[Stored dataset items]
——————

fatty acid beta-oxidation (peroxisome, yeast) in Blautia producta
Subsystem of YL58 (AGStecher/OMM12-Resource), a genome-scale metabolic model of Blautia producta. It holds 5 reactions and 1 gene.

reaction | equation | compartment | EC | gene rule | PMID
rxn09475_c0: acyl-CoA oxidase (octadecanoyl-CoA), peroxisomal | H+ + O2 + strcoa → H2O2 + (2E)-Octadecenoyl-CoA | cytosol | 1.3.3.6 | QQQ92467_1 | -
rxn09476_c0: acyl-CoA oxidase (hexadecanoyl-CoA), peroxisomal | O2 + Palmitoyl-CoA → H2O2 + (2E)-Hexadecenoyl-CoA | cytosol | 1.3.3.6 | QQQ92467_1 | -
rxn09477_c0: acyl-CoA oxidase | O2 + Myristoyl-CoA → H2O2 + (2E)-Tetradecenoyl-CoA | cytosol | 1.3.3.6 | QQQ92467_1 | -
rxn09478_c0: acyl-CoA oxidase (dodecanoyl-CoA), peroxisomal | O2 + Lauroyl-CoA → H2O2 + (2E)-Dodecenoyl-CoA | cytosol | 1.3.3.6 | QQQ92467_1 | -
rxn09479_c0: acyl-CoA oxidase (decanoyl-CoA), peroxisomal | O2 + Decanoyl-CoA → H2O2 + (2E)-Decenoyl-CoA | cytosol | 1.3.3.6 | QQQ92467_1 | -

——————

**Description of the task**
Go through the records above and copy each line exactly.

**Answer below**
fatty acid beta-oxidation (peroxisome, yeast) in Blautia producta
Subsystem of YL58 (AGStecher/OMM12-Resource), a genome-scale metabolic model of Blautia producta. It holds 5 reactions and 1 gene.

reaction | equation | compartment | EC | gene rule | PMID
rxn09475_c0: acyl-CoA oxidase (octadecanoyl-CoA), peroxisomal | H+ + O2 + strcoa → H2O2 + (2E)-Octadecenoyl-CoA | cytosol | 1.3.3.6 | QQQ92467_1 | -
rxn09476_c0: acyl-CoA oxidase (hexadecanoyl-CoA), peroxisomal | O2 + Palmitoyl-CoA → H2O2 + (2E)-Hexadecenoyl-CoA | cytosol | 1.3.3.6 | QQQ92467_1 | -
rxn09477_c0: acyl-CoA oxidase | O2 + Myristoyl-CoA → H2O2 + (2E)-Tetradecenoyl-CoA | cytosol | 1.3.3.6 | QQQ92467_1 | -
rxn09478_c0: acyl-CoA oxidase (dodecanoyl-CoA), peroxisomal | O2 + Lauroyl-CoA → H2O2 + (2E)-Dodecenoyl-CoA | cytosol | 1.3.3.6 | QQQ92467_1 | -
rxn09479_c0: acyl-CoA oxidase (decanoyl-CoA), peroxisomal | O2 + Decanoyl-CoA → H2O2 + (2E)-Decenoyl-CoA | cytosol | 1.3.3.6 | QQQ92467_1 | -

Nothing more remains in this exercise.